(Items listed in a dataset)

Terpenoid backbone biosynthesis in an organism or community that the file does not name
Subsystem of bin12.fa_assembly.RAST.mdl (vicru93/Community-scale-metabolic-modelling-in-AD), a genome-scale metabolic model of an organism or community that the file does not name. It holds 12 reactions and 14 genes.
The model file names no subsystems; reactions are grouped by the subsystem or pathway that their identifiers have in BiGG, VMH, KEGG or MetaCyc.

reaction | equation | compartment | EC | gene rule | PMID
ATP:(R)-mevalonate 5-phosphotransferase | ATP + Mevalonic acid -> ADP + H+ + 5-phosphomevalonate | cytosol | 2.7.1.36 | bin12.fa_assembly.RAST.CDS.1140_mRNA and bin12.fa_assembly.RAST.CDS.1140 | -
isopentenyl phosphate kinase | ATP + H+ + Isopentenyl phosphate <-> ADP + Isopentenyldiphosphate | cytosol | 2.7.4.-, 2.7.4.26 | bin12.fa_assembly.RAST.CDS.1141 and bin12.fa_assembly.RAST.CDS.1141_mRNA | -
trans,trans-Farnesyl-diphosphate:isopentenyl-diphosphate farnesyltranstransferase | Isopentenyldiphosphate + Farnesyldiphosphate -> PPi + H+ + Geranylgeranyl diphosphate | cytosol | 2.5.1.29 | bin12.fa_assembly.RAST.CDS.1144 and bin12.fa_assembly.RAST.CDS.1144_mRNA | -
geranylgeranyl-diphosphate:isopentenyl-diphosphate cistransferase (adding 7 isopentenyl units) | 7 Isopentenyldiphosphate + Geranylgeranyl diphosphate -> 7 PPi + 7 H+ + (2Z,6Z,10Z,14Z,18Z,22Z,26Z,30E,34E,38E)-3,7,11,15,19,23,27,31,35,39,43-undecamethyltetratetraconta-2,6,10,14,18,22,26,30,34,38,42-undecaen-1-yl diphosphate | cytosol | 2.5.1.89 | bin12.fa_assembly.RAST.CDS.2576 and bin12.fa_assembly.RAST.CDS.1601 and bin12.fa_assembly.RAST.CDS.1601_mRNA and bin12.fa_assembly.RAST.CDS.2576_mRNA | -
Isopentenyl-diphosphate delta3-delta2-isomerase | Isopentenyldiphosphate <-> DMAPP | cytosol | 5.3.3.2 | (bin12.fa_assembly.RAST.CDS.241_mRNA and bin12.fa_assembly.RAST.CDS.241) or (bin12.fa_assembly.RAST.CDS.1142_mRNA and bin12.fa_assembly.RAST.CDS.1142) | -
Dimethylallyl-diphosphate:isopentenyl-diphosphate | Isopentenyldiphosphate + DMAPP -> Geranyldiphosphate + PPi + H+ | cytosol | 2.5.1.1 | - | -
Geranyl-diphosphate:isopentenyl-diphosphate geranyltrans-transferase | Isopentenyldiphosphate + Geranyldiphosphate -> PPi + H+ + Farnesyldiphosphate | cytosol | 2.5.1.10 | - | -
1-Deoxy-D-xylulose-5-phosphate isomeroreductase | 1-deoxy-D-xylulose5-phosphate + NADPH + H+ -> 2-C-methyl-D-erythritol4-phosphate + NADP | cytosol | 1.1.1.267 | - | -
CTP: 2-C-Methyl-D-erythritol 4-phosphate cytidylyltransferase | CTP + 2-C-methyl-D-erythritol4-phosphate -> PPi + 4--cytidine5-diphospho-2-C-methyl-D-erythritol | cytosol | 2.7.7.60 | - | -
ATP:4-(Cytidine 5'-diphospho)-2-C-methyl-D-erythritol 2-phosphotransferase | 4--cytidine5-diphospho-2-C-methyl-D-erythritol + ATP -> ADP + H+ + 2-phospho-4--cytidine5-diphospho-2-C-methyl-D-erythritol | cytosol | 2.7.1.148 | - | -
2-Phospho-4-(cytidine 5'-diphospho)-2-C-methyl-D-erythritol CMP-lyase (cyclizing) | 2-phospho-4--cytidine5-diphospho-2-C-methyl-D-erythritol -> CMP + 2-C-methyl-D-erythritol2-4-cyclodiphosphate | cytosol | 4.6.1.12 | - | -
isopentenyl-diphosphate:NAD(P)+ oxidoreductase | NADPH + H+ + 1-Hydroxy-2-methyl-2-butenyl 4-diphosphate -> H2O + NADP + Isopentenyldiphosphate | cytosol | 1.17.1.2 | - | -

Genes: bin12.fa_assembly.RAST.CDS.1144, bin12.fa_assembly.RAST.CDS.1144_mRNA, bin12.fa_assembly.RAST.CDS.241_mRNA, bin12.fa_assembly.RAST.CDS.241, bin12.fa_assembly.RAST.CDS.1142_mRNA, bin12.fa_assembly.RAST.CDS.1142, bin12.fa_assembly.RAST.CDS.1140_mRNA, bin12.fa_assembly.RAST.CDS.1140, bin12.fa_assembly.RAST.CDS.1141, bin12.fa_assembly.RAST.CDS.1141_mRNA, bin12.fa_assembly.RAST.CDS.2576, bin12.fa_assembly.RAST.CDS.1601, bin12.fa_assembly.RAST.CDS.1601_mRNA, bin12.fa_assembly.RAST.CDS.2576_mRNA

---

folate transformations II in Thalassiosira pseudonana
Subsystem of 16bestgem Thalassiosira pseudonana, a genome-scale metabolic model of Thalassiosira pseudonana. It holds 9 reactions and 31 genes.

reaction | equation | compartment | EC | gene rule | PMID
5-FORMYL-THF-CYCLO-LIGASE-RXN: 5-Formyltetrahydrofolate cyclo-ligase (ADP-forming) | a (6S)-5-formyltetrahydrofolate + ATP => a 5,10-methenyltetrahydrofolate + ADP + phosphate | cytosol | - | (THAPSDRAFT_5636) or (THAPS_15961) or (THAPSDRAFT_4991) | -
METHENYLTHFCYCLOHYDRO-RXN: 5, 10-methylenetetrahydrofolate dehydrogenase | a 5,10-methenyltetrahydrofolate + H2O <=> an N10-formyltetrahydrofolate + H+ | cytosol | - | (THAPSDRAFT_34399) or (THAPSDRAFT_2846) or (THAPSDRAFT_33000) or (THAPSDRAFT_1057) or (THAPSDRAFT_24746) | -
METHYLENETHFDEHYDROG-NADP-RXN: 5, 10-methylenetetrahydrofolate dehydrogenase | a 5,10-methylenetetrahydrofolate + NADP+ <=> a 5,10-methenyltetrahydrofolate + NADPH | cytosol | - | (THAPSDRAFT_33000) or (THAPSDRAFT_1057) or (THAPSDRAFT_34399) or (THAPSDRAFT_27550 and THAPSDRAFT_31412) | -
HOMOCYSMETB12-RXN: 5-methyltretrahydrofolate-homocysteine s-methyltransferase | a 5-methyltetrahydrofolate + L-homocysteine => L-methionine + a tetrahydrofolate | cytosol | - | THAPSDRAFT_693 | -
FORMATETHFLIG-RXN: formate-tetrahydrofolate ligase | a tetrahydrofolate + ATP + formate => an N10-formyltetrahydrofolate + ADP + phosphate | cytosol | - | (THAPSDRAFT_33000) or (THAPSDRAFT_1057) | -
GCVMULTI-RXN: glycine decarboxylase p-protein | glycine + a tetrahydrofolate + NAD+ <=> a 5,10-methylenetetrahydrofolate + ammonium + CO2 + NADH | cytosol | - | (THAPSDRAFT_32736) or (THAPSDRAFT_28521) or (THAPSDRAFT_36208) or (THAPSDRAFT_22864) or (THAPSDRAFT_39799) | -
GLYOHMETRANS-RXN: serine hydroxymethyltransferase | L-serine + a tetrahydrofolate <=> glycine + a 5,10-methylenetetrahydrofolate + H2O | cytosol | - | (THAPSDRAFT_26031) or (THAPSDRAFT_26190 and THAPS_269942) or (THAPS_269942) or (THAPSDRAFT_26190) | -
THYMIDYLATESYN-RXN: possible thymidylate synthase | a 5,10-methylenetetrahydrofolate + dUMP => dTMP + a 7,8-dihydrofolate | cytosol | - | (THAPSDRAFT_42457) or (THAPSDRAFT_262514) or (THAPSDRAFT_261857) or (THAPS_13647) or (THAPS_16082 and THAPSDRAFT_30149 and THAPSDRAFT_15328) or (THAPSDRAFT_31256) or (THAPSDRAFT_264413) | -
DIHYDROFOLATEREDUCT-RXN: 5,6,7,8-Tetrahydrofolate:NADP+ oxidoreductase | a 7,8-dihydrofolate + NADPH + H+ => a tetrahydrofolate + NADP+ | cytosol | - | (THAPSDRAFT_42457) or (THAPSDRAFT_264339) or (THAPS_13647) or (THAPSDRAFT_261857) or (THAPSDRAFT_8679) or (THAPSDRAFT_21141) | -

**Your objective:**
Please give an exact copy of the entries above, from the line with "5-methyltretrahydrofolate-homocysteine s-methyltransferase |" down to the line with "FORMATETHFLIG-RXN: formate-tetrahydrofolate ligase", inclusive, and nothing else.

**Response:**
HOMOCYSMETB12-RXN: 5-methyltretrahydrofolate-homocysteine s-methyltransferase | a 5-methyltetrahydrofolate + L-homocysteine => L-methionine + a tetrahydrofolate | cytosol | - | THAPSDRAFT_693 | -
FORMATETHFLIG-RXN: formate-tetrahydrofolate ligase | a tetrahydrofolate + ATP + formate => an N10-formyltetrahydrofolate + ADP + phosphate | cytosol | - | (THAPSDRAFT_33000) or (THAPSDRAFT_1057) | -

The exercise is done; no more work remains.